Поэтому люди судят о смерти с точки зрения жизни. которую знают, ибо ей, жизнью, живут. Они знают жизнь жизнью же. Их знание жизни тождественно самой жизни. Вот почему они думают о жизни, чтобы снять напряжение неопределенности, своего незнания того, что будет дальше смерти, ведь они существа, задумывающиеся о цели жизни и о тех последствиях, к которым приводит ее достижение. Но думают о какой жизни? Уже об иной жизни после смерти. Но как они думают о ней. Так, как могут, уподобляя иную жизнь в будущем этой жизни в настоящем, имея за собой опыт сравнения настоящей жизни с прошлой жизнью.
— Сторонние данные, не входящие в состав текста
The Bispidine Scafford Transporter (BST) Family (TC 1.D.237)

Transporter Classification Database family. Class 1: Channels/Pores; subclass 1.D: Non-Ribosomally Synthesized Channels.

The Bispidine Scafford Transporter (BST) Family The development of designer topological structures is a synthetically challenging endeavor. Singh et al. 2023 presented bispidine as a platform for the design of molecules with various topologies and functions. Bispidine-based acyclic molecules show S-shape topologies. Single crystal X-ray analyses revealed that this molecules exist in the solid state as two conformational enantiomers. Bispidine-based designer macrocycles were synthesized and investigated for their ionophoric properties. Patch clamp experiments revealed that these macrocycles transport non-specifically both anions and cations with at least a 10-fold higher chloride conductance over cations under the given experimental conditions. The results indicated that the self-assembling macrocycles form tubular assemblies. This work highlights the utility of non-conventional dihydrogen interactions in nanotube fabrication (Singh et al. 2023).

Но это сравнение эвристически продуктивно только при условии, что речь идет о жизни в будущем в этой жизни, а никак не в иной жизни. Чтобы иная жизнь случилась для живого ныне, ему следует умереть. Это логично. Умереть и обязательно не помнить ни о прежней жизни, ни о самом себе. Необходимо не знать, что он был прежде и каким он был, и с кем жил, сколько и где, и что умер, и как умер etc.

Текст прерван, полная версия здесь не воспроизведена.